**Given information:**
One subsystem of AGORA2 Staphylococcus aureus subsp aureus ECT R 2, a genome-scale metabolic model of Staphylococcus aureus subsp aureus ECT R 2, version 2.01: 3 reactions and 4 genes.

- Water + O-Phospho-4-hydroxy-L-threonine → 4-Hydroxy-L-threonine + hydrogenphosphate in the cytosol. 4-Hydroxy-L-threonine synthase (EC 4.2.3.1), encoded by ECTR2_RS06275.
- 4-Phospho-D-erythronate + Nicotinamide adenine dinucleotide ⇌ proton + Nicotinamide adenine dinucleotide - reduced + 2-Oxo-3-hydroxy-4-phosphobutanoate in the cytosol. Erythronate 4-phosphate (4per) dehydrogenase (EC 1.1.1.290), encoded by 889933.4.1543_4.peg.
- Glyceraldehyde 3-phosphate + L-glutamine + D-ribulose 5-phosphate(2-) → L-glutamate + 3 Water + proton + hydrogenphosphate + Pyridoxal 5-phosphate in the cytosol. Pyridoxine biosynthesis glutamine amidotransferase (EC 2.4.2.-), encoded by ECTR2_RS02510 or ECTR2_RS02505.

Genes: ECTR2_RS06275, 889933.4.1543_4.peg, ECTR2_RS02510, ECTR2_RS02505

Subsystem: Vitamin B6 metabolism
Lactobacillus salivarius strain KLW001 (Tjmoutinho/Lactobacillus): Lysine biosynthesis
Organism: Ligilactobacillus salivarius
7 reactions and 4 genes.
The model file names no subsystems; reactions are grouped by the subsystem or pathway that their identifiers have in BiGG, VMH, KEGG or MetaCyc.

- H2O + N-acetyl-LL-2,6-diaminopimelate <-> Acetate + LL-2,6-Diaminopimelate in the cytosol. N6-Acetyl-LL-2,6-diaminoheptanedioate amidohydrolase (EC 3.5.1.47), encoded by 1624__SBML_DOTJSBML_DOT__peg_._1292.
- LL-2,6-Diaminopimelate <-> meso-2,6-Diaminopimelate in the cytosol. LL-2,6-Diaminoheptanedioate 2-epimerase (EC 5.1.1.7), encoded by 1624__SBML_DOTJSBML_DOT__peg_._1748.
- H+ + meso-2,6-Diaminopimelate <-> CO2 + L-Lysine in the cytosol. meso-2,6-diaminoheptanedioate carboxy-lyase (L-lysine-forming) (EC 4.1.1.20), encoded by 1624__SBML_DOTJSBML_DOT__peg_._1799.
- ATP + meso-2,6-Diaminopimelate + UDP-N-acetylmuramoyl-L-alanyl-D-glutamate -> ADP + Phosphate + H+ + UDP-N-acetylmuramoyl-L-alanyl-D-gamma-glutamyl-meso-2-6-diaminopimelate in the cytosol. UDP-N-acetylmuramoyl-L-alanyl-D-glutamate:(L)-meso-2,6-diaminoheptanedioate gamma-ligase (ADP-forming) (EC 6.3.2.13), no gene assigned.
- ATP + Ala-Ala + UDP-N-acetylmuramoyl-L-alanyl-D-gamma-glutamyl-meso-2-6-diaminopimelate -> ADP + Phosphate + H+ + UDP-N-acetylmuramoyl-L-alanyl-D-glutamyl-6-carboxy-L-lysyl-D-alanyl- D-alanine in the cytosol. UDP-N-acetylmuramoyl-L-alanyl-D-glutamyl-meso-2,6-diaminoheptanedioate:D-alanyl-D-alanine ligase(ADP-forming) (EC 6.3.2.10, 6.3.2.15), no gene assigned.
- L-2-Amino-6-oxopimelate -> H2O + H+ + tetrahydrodipicolinate in the cytosol. rxn03012 (EC 3.5.99.-), no gene assigned.
- H2O + Acetyl-CoA + tetrahydrodipicolinate <-> CoA + L-2-Acetamido-6-oxopimelate in the cytosol. Acetyl-CoA:L-2,3,4,5-tetrahydrodipicolinate N2-acetyltransferase (EC 2.3.1.89), encoded by 1624__SBML_DOTJSBML_DOT__peg_._1291.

**Assignment:**
The answer must consist of every line from the data that holds the string "Lysine".

**Expected answer:**
Lactobacillus salivarius strain KLW001 (Tjmoutinho/Lactobacillus): Lysine biosynthesis
- H+ + meso-2,6-Diaminopimelate <-> CO2 + L-Lysine in the cytosol. meso-2,6-diaminoheptanedioate carboxy-lyase (L-lysine-forming) (EC 4.1.1.20), encoded by 1624__SBML_DOTJSBML_DOT__peg_._1799.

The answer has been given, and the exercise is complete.